About a year ago I was getting more and more PVCs and non-sustained tachycardia. That is when I asked for ablation, but EP wanted to try a medication called Mexiletine. Per my EP it has a very low toxicity and thus leaves the body dramatically more quickly than Amiodarone and thus the low toxicity. However, it must be taken every 8 hours as again it does not build up toxicity and leaves the body fairly soon.

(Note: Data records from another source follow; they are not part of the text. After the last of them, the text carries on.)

Signature: Viral_Klein03_67genes
Species: Homo sapiens
Database: GeneSigDB
Description: Supplementary Table 1b (to Fig.3): 63 genes appear down-regulated in primary effusion lymphoma (PEL)
Tissue: Viral
Study organism: Human
Platform: affy_HG-U95A
Source paper: PMID 12531789, TableS1b1

Genes (57):
- ALDH5A1 (aldehyde dehydrogenase 5 family member A1)
- BCAR3 (BCAR3 adaptor protein, NSP family member)
- BCL11A (BCL11 transcription factor A)
- BIRC3 (baculoviral IAP repeat containing 3)
- BLNK (B cell linker)
- BTG2 (BTG anti-proliferation factor 2)
- CAPG (capping actin protein, gelsolin like)
- CCDC6 (coiled-coil domain containing 6)
- CD19 (CD19 molecule)
- CD22 (CD22 molecule)
- CD40 (CD40 molecule)
- CD52 (CD52 molecule)
- CD72 (CD72 molecule)
- CD79A (CD79a molecule)
- CD79B (CD79b molecule)
- CTSH (cathepsin H)
- CXCR5 (C-X-C motif chemokine receptor 5)
- DBI (diazepam binding inhibitor, acyl-CoA binding protein)
- DEK (DEK proto-oncogene)
- ETS1 (ETS proto-oncogene 1, transcription factor)
- FADS3 (fatty acid desaturase 3)
- GATM (glycine amidinotransferase)
- GPX7 (glutathione peroxidase 7)
- GSTP1 (glutathione S-transferase pi 1)
- HLA-DMA (major histocompatibility complex, class II, DM alpha)
- HLA-DMB (major histocompatibility complex, class II, DM beta)
- HLA-DQB1 (major histocompatibility complex, class II, DQ beta 1)
- ID3 (inhibitor of DNA binding 3)
- IGHV5-78 (immunoglobulin heavy variable 5-78 (pseudogene))
- IRAG2 (inositol 1,4,5-triphosphate receptor associated 2)
- IRF8 (interferon regulatory factor 8)
- MAPRE2 (microtubule associated protein RP/EB family member 2)
- MMD (monocyte to macrophage differentiation associated)
- MS4A1 (membrane spanning 4-domains A1)
- MSL3 (MSL complex subunit 3)
- NCF4 (neutrophil cytosolic factor 4)
- PAWR (pro-apoptotic WT1 regulator)
- PKIG (cAMP-dependent protein kinase inhibitor gamma)
- POU2F2 (POU class 2 homeobox 2)
- PTPN6 (protein tyrosine phosphatase non-receptor type 6)
- RASSF2 (Ras association domain family member 2)
- RIPOR2 (RHO family interacting cell polarization regulator 2)
- SCRN1 (secernin 1)
- SEL1L3 (SEL1L family member 3)
- SH3BP5 (SH3 domain binding protein 5)
- SIT1 (signaling threshold regulating transmembrane adaptor 1)
- SPIB (Spi-B transcription factor)
- ST6GAL1 (ST6 beta-galactoside alpha-2,6-sialyltransferase 1)
- STX7 (syntaxin 7)
- SWAP70 (switching B cell complex subunit SWAP70)
- SYPL1 (synaptophysin like 1)
- TAPBPL (TAP binding protein like)
- TLE5 (TLE family member 5, transcriptional modulator)
- TMEM131L (transmembrane 131 like)
- TRAF5 (TNF receptor associated factor 5)
- VNN2 (vanin 2)
- ZHX2 (zinc fingers and homeoboxes 2)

I have a ICD/Pacemaker test done every 3 months. Every report I got after that I was told dramatic improvements in tachycardia and much lower PVCs.
I hope that helps and if not kbromwell can send me a private message and I will provide a longer explanation of my experience with it.
Thank you Justin ..that makes me feel a lot better. I have my appointments at Mayo next Monday so we will see what they say.